Wednesday, November 02, 2011

Imagery


 Imagery has long been a primary skill of high profile sports competitors like Tiger Woods and Michael Johnson. Yet, traditionally, the value of imagery in the training of singers has been regarded simply as a useful tool to increase dramatically their interpretive skills, probably by at least fifty percent. Alma Thomas and I, after many years of combined experience teaching singers to utilize imagery in far reaching ways, propose that imagery skills have more than one application and offer a myriad of benefits. Far more than increasing singers’ interpretive skills, imagery strongly supports a singer’s ability to give an elite performance by promoting correct performance thinking. Imagery facilitates singers’ capacity to modify their vocal skills toward improvement when that proves necessary. Imagery enables a singer to practice proficiently and to reduce musical problems to a manageable entity. Imagery provides singers with a method of avoiding distractions during performance. Imagery allows a singer to rehearse silently on those many occasions when that is useful. Imagery helps makes it possible for singers to do under the stress of performance what they have been doing in rehearsal. Imagery can even be utilized to work at controlling singers’ performance anxiety levels.

           Our theory, based upon eleven years of shared work as the only known voice teacher/ performance psychologist team, states that imaging for singers can be described as a “method of using all the senses to create or re-create an experience in the mind.” It is clear that those singers fare better in their careers who have acquired a heightened awareness of all their senses: of visual, auditory, and tactile stimuli, of kinesthetic feedback signals, of taste and smell—and are skillful in their use.

They bring a much greater detail to their interpretations and do so with far more ease. They see colors; they hear sounds; they feel the emotions; they sense the performance kinesthetically as part of the body. In addition, it is a simple matter  for them to rehearse repertoire while awaiting their turn at an audition or competition. Efficiently and silently they see and hear and feel themselves executing the piece perfectly (while not being distracted by their surroundings).

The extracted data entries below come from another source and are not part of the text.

Glycerophospholipid metabolism in Clostridium botulinum Bf (part 1 of 2)
Subsystem of AGORA2 Clostridium botulinum Bf, a genome-scale metabolic model of Clostridium botulinum Bf, version 2.01. It holds 189 reactions and 29 genes.

reaction | equation | compartment | EC | gene rule | PMID
14-methyl-hexa-decanoyl-ACP[acyl-carrier-protein] transferase | 14-methyl-hexa-decanoyl-ACP + CoA <=> acyl carrier protein + fa12coa,Anteiso-C17:0 CoA Anteisoheptadecanoyl-CoA | cytosol | 2.3.1.180 | g.1519.peg.1437 | -
2-methylbutanoyl-CoA[acyl-carrier-protein] transferase | 2-methylbutanoyl-CoA(4-) + acyl carrier protein <=> 2-methylbutanoyl-ACP,2-methylbutyryl-ACP + CoA | cytosol | 2.3.1.180 | g.1519.peg.1437 | -
12-methyl-tetra-decanoyl-ACP[acyl-carrier-protein] transferase | 12-methyl-tetra-decanoyl-ACP + CoA <=> acyl carrier protein + fa4coa,Anteiso-C15:0 CoA Anteisopentadecanoyl-CoA | cytosol | 2.3.1.180 | g.1519.peg.1437 | -
2-methylpropionyl-CoA[acyl-carrier-protein] transferase | acyl carrier protein + isobutyryl-CoA(4-) <=> 2-methylpropionyl-ACP,isobutyryl-ACP + CoA | cytosol | 2.3.1.180 | g.1519.peg.1437 | -
14-methyl-pentadecanoyl-ACP[acyl-carrier-protein] transferase | 14-methyl-pentadecanoyl-ACP + CoA <=> acyl carrier protein + fa6coa,Iso-C16:0 CoA Isohexadecanoyl-CoA | cytosol | 2.3.1.180 | g.1519.peg.1437 | -
15-methyl-hexa-decanoyl-ACP[acyl-carrier-protein] transferase | 15-methyl-hexa-decanoyl-ACP + CoA <=> acyl carrier protein + fa11coa, Iso-C17:0 CoA Isoheptadecanoyl-CoA | cytosol | 2.3.1.180 | g.1519.peg.1437 | -
13-methyl-tetra-decanoyl-ACP[acyl-carrier-protein] transferase | 13-methyl-tetra-decanoyl-ACP + CoA <=> acyl carrier protein + fa3coa,Iso-C15:0 CoA Isopentadecanoyl-CoA | cytosol | 2.3.1.180 | g.1519.peg.1437 | -
12-methyl-tridecanoyl-ACP[acyl-carrier-protein] transferase | 12-methyl-tridecanoyl-ACP + CoA <=> acyl carrier protein + fa1coa,Iso-C14:0 CoA Isotetradecanoyl-CoA | cytosol | 2.3.1.180 | g.1519.peg.1437 | -
3-methylbutanoyl-CoA[acyl-carrier-protein] transferase | acyl carrier protein + Isovaleryl-CoA <=> 3-methylbutanoyl-ACP,isovaleryl-ACP + CoA | cytosol | 2.3.1.180 | g.1519.peg.1437 | -
hexadecanoyl-ACP[acyl-carrier-protein] transferase | CoA + Palmitoyl-ACP (n-C16:0ACP) <=> acyl carrier protein + Palmitoyl-CoA (n-C16:0CoA) | cytosol | 2.3.1.180 | g.1519.peg.1437 | -
stearyl-ACP[acyl-carrier-protein] transferase | CoA + Octadecanoyl-ACP (n-C18:0ACP) <=> acyl carrier protein + Stearoyl-CoA (n-C18:0CoA) | cytosol | 2.3.1.180 | g.1519.peg.1437 | -
tetradecanoyl-ACP[acyl-carrier-protein] transferase | CoA + Myristoyl-ACP (n-C14:0ACP) <=> acyl carrier protein + Tetradecanoyl-CoA (n-C14:0CoA) | cytosol | 2.3.1.180 | g.1519.peg.1437 | -
myristoyl-1-acylglycerol-3-phosphate O-acyltransferase | 1-tetradecanoyl-sn-glycerol 3-phosphate + Tetradecanoyl-CoA (n-C14:0CoA) => CoA + 1,2-ditetradecanoyl-sn-glycerol 3-phosphate | cytosol | 2.3.1.51 | g.1519.peg.3101 or g.1519.peg.3215 | -
CDP-diacylglycerol synthetase (n-C14:0) | CTP + H+ + 1,2-ditetradecanoyl-sn-glycerol 3-phosphate => CDP-1,2-ditetradecanoylglycerol + Diphosphate | cytosol | 2.7.7.41 | g.1519.peg.2294 | -
Phosphatidylglycerol synthase (n-C14:0) | CDP-1,2-ditetradecanoylglycerol + Glycerol 3-phosphate => CMP + H+ + Phosphatidylglycerophosphate (ditetradecanoyl, n-C14:0) | cytosol | 2.7.8.5 | g.1519.peg.2839 | -
phosphatidylglycerol phosphate phosphatase (n-C14:0) | H2O + Phosphatidylglycerophosphate (ditetradecanoyl, n-C14:0) => Phosphatidylglycerol (ditetradecanoyl, n-C14:0) + phosphate | cytosol | 3.1.3.27 | g.1519.peg.2363 | -
myristoyl-cardiolipin synthase | 2 Phosphatidylglycerol (ditetradecanoyl, n-C14:0) <=> cardiolipin (tetratetradecanoyl, n-C14:0) + Glycerol | cytosol | 2.7.8.- | g.1519.peg.1924 | -
palmitoyl-cardiolipin synthase | 2 Phosphatidylglycerol (dihexadecanoyl, n-C16:0) <=> cardiolipin (tetrahexadecanoyl, n-C16:0) + Glycerol | cytosol | 2.7.8.- | g.1519.peg.1924 | -
stearoyl-cardiolipin synthase | 2 Phosphatidylglycerol (dioctadecanoyl, n-C18:0) <=> cardiolipin (tetraoctadecanoyl, n-C18:0) + Glycerol | cytosol | 2.7.8.- | g.1519.peg.1924 | -
anteisopentadecanoyl-cardiolipin synthase | 2 Phosphatidylglycerol (12-methyl-tetradecanoyl, anteiso-C15) <=> cardiolipin (12-methyl-tetradecanoyl, anteiso-C15) + Glycerol | cytosol | 2.7.8.- | g.1519.peg.1924 | -
110. magnesium transport via ABC system, EC 3.6.3.2
   ATP [cytosol] + H2O [cytosol] + magnesium [extracellular space] → ADP [cytosol] + H+ [cytosol] + magnesium [cytosol] + phosphate [cytosol]

111. magnesium transport in/out via permease (no H+)
   magnesium [cytosol] ⇌ magnesium [extracellular space]
   Genes: ERR1204059.contigs.RAST.CDS.2840

Subsystem: Transport, extracellular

Those singers who have honed their imagery skills will find it simpler to remember more clearly the essence of a vocal technical skill and repeat it efficiently until it is firmly within their grasp. In this way, they will eventually move from analytical thinking, which is decidedly not recommended during performance, to the intuitive, musically-responsive thinking that is necessary for elite performance.

What singer has not at one time or another found it necessary to change his technical skills so as to improve vocally? Those singers who have well-developed imagery skills can more swiftly characterize the old way and the new way by feeling, by hearing and by seeing. In the end, they are much more adept at leaving behind the old technique and adopting the new. Such singers, in sum, practice better.

Singers with highly efficient imagery skills can focus more easily on the pictures, colors, and objects conjured up by their imaginative interpretation and not yield to the person in the front row who is blowing his nose so loudly; in short, those singers are better equipped to resist distractions.

           Our results show that improving one’s imagery skills is not a difficult task. It simply requires learning the skills and understanding the nature of their application, the will to do this, and the time in which to do it. Imagery exercises are readily available in performance literature. If one were to count up the factors that lead to a successful singing career, imagery would play a large part in most of them:

The acquisition of dependable vocal technical skills;
The maintenance of a beautiful tone;
The capacity to remain in control, focused, and concentrated during the stress of performing;
The confident enjoyment of performance;
The power to transport an audience into the life of the composition by the singer’s sheer personal belief in self and the text.

           It is difficult to think of another single skill that has so many applications to the art of singing. It is easy to believe that imagery is the language of performance. Voice teachers might well say to their singers: “Image your way to a successful career!”